- The Washington Times - Friday, February 12, 2010

A bipartisan group of senators forged agreement on a jobs bill that drew the White House’s blessing Thursday - but hours later Senate Majority Leader Harry Reid scuttled the deal and replaced it with his own Democrat-written measure.

Scrambling to show Democrats are taking action to lower the 9.7 percent unemployment rate, Mr. Reid said the bipartisan proposal strayed too far from job creation and into special-interest giveaways.

“The message is so watered down, with people wanting other things in this big package that we’re going to have to come back and finish [the jobs agenda later],” Mr. Reid, Nevada Democrat, told reporters. He said there is no reason for Republicans to oppose the smaller bill.

But Republicans said it was an about-face for Mr. Reid and accused him of kicking bipartisanship to the curb despite his and President Obama’s repeated calls for the parties to work together.

They said Mr. Reid had initially signed off on the measure, crafted by Finance Committee Chairman Max Baucus, Montana Democrat, and Sen. Charles E. Grassley, the ranking Republican on the Finance Committee.

Mr. Reid’s move “throws sand in the gears of bipartisan negotiation,” a spokeswoman for Mr. Grassley said.

Minority Leader Mitch McConnell, Kentucky Republican, tried to offer the Baucus-Grassley jobs proposal on the Senate floor Thursday night but Mr. Reid blocked him.

Instead, Mr.

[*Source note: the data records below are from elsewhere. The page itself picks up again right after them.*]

191. 6-methyl-heptanoyl-ACP:malonyl-[acyl-carrier-protein] C-acyltransferase (decarboxylating) (rxn05417_c), EC 2.3.1.0
   Malonyl-acyl-carrierprotein- + 6-methyl-heptanoyl-ACP -> CO2 + ACP + 8-methyl-3-oxo-nonanoyl-ACP  (cytosol)
   Genes: (1590_._342_._peg_._1186 or 1590_._342_._peg_._288) and 1590_._342_._peg_._292

192. guanylate kinase (GMP:dATP) (rxn09562_c)
   H+ + dATP + GMP <-> GDP + dADP  (cytosol)
   Genes: 1590_._342_._peg_._239

193. rxn03282 (rxn03282_c), EC 1.1.1.1
   NAD + 5beta-Cholestane-3alpha,7alpha,26-triol <-> NADH + H+ + 3alpha,7alpha-Dihydroxy-5beta-cholestan-26-al  (cytosol)
   Genes: 1590_._342_._peg_._1392 or 1590_._342_._peg_._2161 or 1590_._342_._peg_._2653 or 1590_._342_._peg_._285 or 1590_._342_._peg_._382

194. Isomaltose 6-alpha-D-glucanohydrolase (rxn01259_c), EC 3.2.1.10
   H2O + Brachiose -> 2 D-Glucose  (cytosol)
   Genes: 1590_._342_._peg_._1793 or 1590_._342_._peg_._1796 or 1590_._342_._peg_._1810

195. RNA transcription (rxn13784_c)
   -> RNA transcription  (cytosol)
   Genes: 1590_._342_._peg_._1033 and 1590_._342_._peg_._1034 and 1590_._342_._peg_._1066 and 1590_._342_._peg_._256 and 1590_._342_._peg_._331 and 1590_._342_._peg_._332 and 1590_._342_._peg_._364 and 1590_._342_._peg_._787 and 1590_._342_._peg_._842

196. farnesyl-diphosphate:farnesyl-diphosphate farnesyltransferase (4,4'-diapophytoene forming) (rxn11684_c), EC 2.5.1.96
   2 PPi + 2 H+ + Dehydrosqualene -> 2 Farnesyldiphosphate  (cytosol)
   Genes: 1590_._342_._peg_._2931

197. N-Methylhexanamide amidohydrolase (rxn02584_c), EC 3.5.1.39
   H2O + N-Methylhexanamide <-> Methanamine + Hexanoate  (cytosol)
   Genes: 1590_._342_._peg_._2010

198. CDP-diacylglycerol synthetase (n-C12:0) (rxn08306_c), EC 2.7.7.41
   CTP + 1,2-didodecanoyl-sn-glycerol 3-phosphate <-> PPi + H+ + CDP-1,2-didodecanoylglycerol  (cytosol)
   Genes: 1590_._342_._peg_._848

199. alpha-D-Hexose 1-phosphate 1,6-phosphomutase (rxn02379_c), EC 5.4.2.2
   alpha-D-Hexose 1-phosphate <-> alpha-D-Hexose 6-phosphate  (cytosol)
   Genes: 1590_._342_._peg_._3004 or 1590_._342_._peg_._310 or 1590_._342_._peg_._337

200. Acetyl-CoA:maltose O-acetyltransferase (rxn01133_c), EC 2.3.1.79
   Acetyl-CoA + Maltose -> CoA + Acetyl-maltose  (cytosol)
   Genes: 1590_._342_._peg_._1540

201. aminopeptidase (rxn12643_c), EC 3.4.13.18
   H2O + Ala-Leu -> L-Alanine + L-Leucine  (cytosol)
   Genes: 1590_._342_._peg_._1458 or 1590_._342_._peg_._223

202. isotetradecanoyl-lipoteichoic acid synthesis (n=24), linked, unsubstituted (rxn10294_c), EC 2.7.8.12
   24 CDPglycerol + Diglucosyl-1,2 diisotetradecanoylglycerol <-> 24 CMP + 24 H+ + Isotetradecanoyllipoteichoic acid (n=24), linked, unsubstituted  (cytosol)
   Genes: 1590_._342_._peg_._1447

203. isotetradecanoyl-lipoteichoic acid synthesis (n=24), unlinked, D-alanine substituted (rxn10321_c)
   24 ATP + 24 D-Alanine + Isotetradecanoyllipoteichoic acid (n=24), linked, unsubstituted -> 24 PPi + 24 AMP + 48 H+ + Isotetradecanoyllipoteichoic acid (n=24), linked, D-alanine substituted  (cytosol)
   Genes: 1590_._342_._peg_._818

204. isotetradecanoyl-lipoteichoic acid synthesis (n=24), linked, glucose substituted (rxn10303_c), EC 2.4.1.52
   24 UDP-glucose + Isotetradecanoyllipoteichoic acid (n=24), linked, unsubstituted <-> 24 UDP + Isotetradecanoyllipoteichoic acid (n=24), linked, glucose substituted  (cytosol)
   Genes: 1590_._342_._peg_._2792 or 1590_._342_._peg_._3 or 1590_._342_._peg_._4 or 1590_._342_._peg_._5

205. Secondary_alcohol:NAD+ oxidoreductase (rxn05872_c), EC 1.1.1.1
   NAD + Secondary alcohol <-> NADH + H+ + Ketone  (cytosol)
   Genes: 1590_._342_._peg_._1392 or 1590_._342_._peg_._2161 or 1590_._342_._peg_._2653 or 1590_._342_._peg_._285 or 1590_._342_._peg_._382

206. Protein biosynthesis (rxn13782_c)
   -> Protein biosynthesis  (cytosol)
   Genes: (1590_._342_._peg_._1028 or 1590_._342_._peg_._1943) and (1590_._342_._peg_._1210 or 1590_._342_._peg_._197) and (1590_._342_._peg_._624 or 1590_._342_._peg_._982) and 1590_._342_._peg_._1036 and 1590_._342_._peg_._1037 and 1590_._342_._peg_._1041 and 1590_._342_._peg_._1042 and 1590_._342_._peg_._1043 and 1590_._342_._peg_._1044 and 1590_._342_._peg_._1045 and 1590_._342_._peg_._1046 and 1590_._342_._peg_._1047 and 1590_._342_._peg_._1048 and 1590_._342_._peg_._1049 and 1590_._342_._peg_._1050 and 1590_._342_._peg_._1051 and 1590_._342_._peg_._1052 and 1590_._342_._peg_._1053 and 1590_._342_._peg_._1054 and 1590_._342_._peg_._1055 and 1590_._342_._peg_._1056 and 1590_._342_._peg_._1057 and 1590_._342_._peg_._1058 and 1590_._342_._peg_._1059 and 1590_._342_._peg_._1060 and 1590_._342_._peg_._1064 and 1590_._342_._peg_._1065 and 1590_._342_._peg_._1067 and 1590_._342_._peg_._1079 and 1590_._342_._peg_._1080 and 1590_._342_._peg_._1133 and 1590_._342_._peg_._1134 and 1590_._342_._peg_._1135 and 1590_._342_._peg_._1202 and 1590_._342_._peg_._1203 and 1590_._342_._peg_._1215 and 1590_._342_._peg_._1216 and 1590_._342_._peg_._137 and 1590_._342_._peg_._139 and 1590_._342_._peg_._140 and 1590_._342_._peg_._1703 and 1590_._342_._peg_._1704 and 1590_._342_._peg_._1751 and 1590_._342_._peg_._1775 and 1590_._342_._peg_._187 and 1590_._342_._peg_._188 and 1590_._342_._peg_._1902 and 1590_._342_._peg_._1921 and 1590_._342_._peg_._1952 and 1590_._342_._peg_._1984 and 1590_._342_._peg_._1991 and 1590_._342_._peg_._2028 and 1590_._342_._peg_._220 and 1590_._342_._peg_._222 and 1590_._342_._peg_._243 and 1590_._342_._peg_._250 and 1590_._342_._peg_._261 and 1590_._342_._peg_._265 and 1590_._342_._peg_._2681 and 1590_._342_._peg_._2846 and 1590_._342_._peg_._2851 and 1590_._342_._peg_._352 and 1590_._342_._peg_._354 and 1590_._342_._peg_._356 and 1590_._342_._peg_._59 and 1590_._342_._peg_._789 and 1590_._342_._peg_._790 and 1590_._342_._peg_._797 and 1590_._342_._peg_._804 and 1590_._342_._peg_._805 and 1590_._342_._peg_._853 and 1590_._342_._peg_._9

Reid set the table for a partisan fight on his version, which would forgive Social Security payroll taxes for new hires who had been unemployed at least 60 days, fund highway and infrastructure projects and extend tax benefits to small businesses.

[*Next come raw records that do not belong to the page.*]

De Novo Triacylglycerol Biosynthesis TG(20:2(11Z,14Z)/20:4(5Z,8Z,11Z,14Z)/20:4(8Z,11Z,14Z,17Z)) (SMP0076514, PW077530)

Organism: Bos taurus
Category: Metabolic

Description
A triglyceride (TG, triacylglycerol, TAG, or triacylglyceride) is an ester derived from glycerol and three fatty acids. Triglycerides are the main constituents of body fat in humans and other animals, as well as vegetable fat. They are also present in the blood to enable the bidirectional transference of adipose fat and blood glucose from the liver, and are a major component of human skin oils (Wikipedia). De novo biosynthesis of triglycerides is also known as the phosphatidic acid pathway, and it is mainly associated with the liver and adipose tissue. All membrane-localized enzymes are coloured dark green in the image. First, dihydroxyacetone phosphate (or glycerone phosphate) from glycolysis is used by the cytosolic enzyme glycerol-3-phosphate dehydrogenase [NAD(+)] to synthesize sn-glycerol 3-phosphate. Second, the mitochondrial outer membrane enzyme glycerol-3-phosphate acyltransferase esterifies an acyl-group to the sn-1 position of sn-glycerol 3-phosphate to form 1-acyl-sn-glycerol 3-phosphate (lysophosphatidic acid or LPA). The next three steps are localized to the endoplasmic reticulum membrane. The enzyme 1-acyl-sn-glycerol-3-phosphate acyltransferase converts LPA into phosphatidic acid (1,2-diacyl-sn-glycerol 3-phosphate) by esterifying an acyl-group to the sn-2 position of the glycerol backbone. Next, magnesium-dependent phosphatidate phosphatase catalyzes the conversion of phosphatidic acid into diacylglycerol. Last, the enzyme diacylglycerol O-acyltransferase synthesizes triacylglycerol from diacylglycerol and a fatty acyl-CoA.

Reactions
1. NADH + Dihydroxyacetone phosphate + Hydrogen Ion => NAD + Glycerol 3-phosphate; enzyme: Glycerol-3-phosphate dehydrogenase [NAD(+)], cytoplasmic (GPD1)
2. Eicosadienoyl-CoA + Glycerol 3-phosphate => Coenzyme A + LPA(20:2(11Z,14Z)/0:0); enzyme: Dihydroxyacetone phosphate acyltransferase (GNPAT)
3. Transport: LPA(20:2(11Z,14Z)/0:0) [Mitochondrial Outer Membrane] => LPA(20:2(11Z,14Z)/0:0) [Endoplasmic Reticulum Membrane]
4. Arachidonyl-CoA + LPA(20:2(11Z,14Z)/0:0) => Coenzyme A + PA(20:2(11Z,14Z)/20:4(5Z,8Z,11Z,14Z)); enzyme: 1-acyl-sn-glycerol-3-phosphate acyltransferase alpha (AGPAT1)
5. Water + PA(20:2(11Z,14Z)/20:4(5Z,8Z,11Z,14Z)) => DG(20:2(11Z,14Z)/20:4(5Z,8Z,11Z,14Z)/0:0) + Phosphate; enzyme: Lipin 1 (LPIN1)
6. DG(20:2(11Z,14Z)/20:4(5Z,8Z,11Z,14Z)/0:0) + Eicosatetraenoyl-CoA => Coenzyme A + TG(20:2(11Z,14Z)/20:4(5Z,8Z,11Z,14Z)/20:4(8Z,11Z,14Z,17Z)); enzyme: Diacylglycerol O-acyltransferase 1 (DGAT1)

Linked pathways
Glycolysis via Dihydroxyacetone phosphate

Proteins
Glycerol-3-phosphate dehydrogenase [NAD(+)], cytoplasmic (GPD1, Q5EA88); Dihydroxyacetone phosphate acyltransferase (GNPAT, A4IF87); Lipin 1 (LPIN1, E1BPE8); Diacylglycerol O-acyltransferase 1 (DGAT1, Q8MK44); 1-acyl-sn-glycerol-3-phosphate acyltransferase alpha (AGPAT1, Q95JH2)

Metabolites
Arachidonyl-CoA; Coenzyme A; DG(20:2(11Z,14Z)/20:4(5Z,8Z,11Z,14Z)/0:0); Dihydroxyacetone phosphate; Eicosadienoyl-CoA; Eicosatetraenoyl-CoA; Glycerol 3-phosphate; Hydrogen Ion; LPA(20:2(11Z,14Z)/0:0); NAD; NADH; PA(20:2(11Z,14Z)/20:4(5Z,8Z,11Z,14Z)); Phosphate; TG(20:2(11Z,14Z)/20:4(5Z,8Z,11Z,14Z)/20:4(8Z,11Z,14Z,17Z)); Water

He scheduled a vote to head of a potential Republican filibuster on Feb. 22 vote - the day the Senate returns from a weeklong holiday. And Mr. Reid used parliamentary tactics to foreclose the chance for Republicans to offer amendments to his bill.

Minutes after he blocked the bipartisan proposal and introduced his own bill, Mr. Reid, who is in a difficult re-election race, took credit for the move in an e-mail to constituents back home. He said his version “will help put Nevadans back to work, cut taxes for business, and invest in job-creating transportation projects in our state.”

Republicans said the maneuver appeared to be a redux of Mr. Reid’s yearlong partisan push for a health care bill.

“After seeing how Democrat leaders handled the partisan health care debate of last year, today’s bombshell shouldn’t be a surprise,” said Antonia Ferrier, a spokeswoman for Sen. Orrin Hatch, a Utah Republican who endorsed the Baucus-Grassley plan.

The Baucus-Grassley breakthrough wasn’t the only glimmer of bipartisanship Thursday. Sen. Bob Corker, Tennessee Republican, said he’s willing to work with Senate Banking Committee Chairman Christopher J. Dodd, Connecticut Democrat, to try to craft a financial regulation bill.

Mr. Reid’s move to scuttle the broader jobs package was seen as a rebuke of Mr. Baucus, who had hoped to spearhead a bipartisan bill. Mr. Baucus was also major architect of the stalled health care overhaul.

But the majority leader said everything in his bill can gain support on both sides of the aisle.

“We have a bipartisan bill that will create jobs, according to the [Congressional Budget Office], immediately; not when the design’s done, not when the planning’s done, not when they hire people, but immediately,” Mr. Reid said. “I don’t know in logic what [Republicans] could say to oppose this, but in - we’ve seen since Obama was elected, they have opposed everything. They’re the party of no.”

Republicans and Democrats support the payroll tax cut proposal, but Mr. Hatch’s office was disgusted at Mr. Reid’s bid to ram the measure through while barring the chance to offer amendments.

Mr. Reid said that Congress is addressing the nation’s anxiety over the climbing unemployment rate and that the slimmer bill is the best way to do that.

“We feel that the American people need a message,” he said. “The message that they need is that we’re doing something about jobs. We have - we don’t have a jobs bill, we have a jobs agenda. And we’re going to move forward on that jobs agenda.”

The Baucus-Grassley bill contained the same provisions as the Reid bill plus an extension of tax breaks for energy efficiency, research and development and other initiatives. It also included the so-called “doc fix” to temporarily increase Medicare reimbursement rates, extended unemployment benefits and provided relief to pension plans to suffer significant losses in 2008.

The legislation would be paid for through eliminating tax benefits for certain biofuel producers, including so-called “black liquor” and cracking down on offshore tax abuses.

After the Baucus-Grassley plan was released, White House spokesman Robert Gibbs said President Obama was “gratified to see the Senate moving forward in a bipartisan manner.”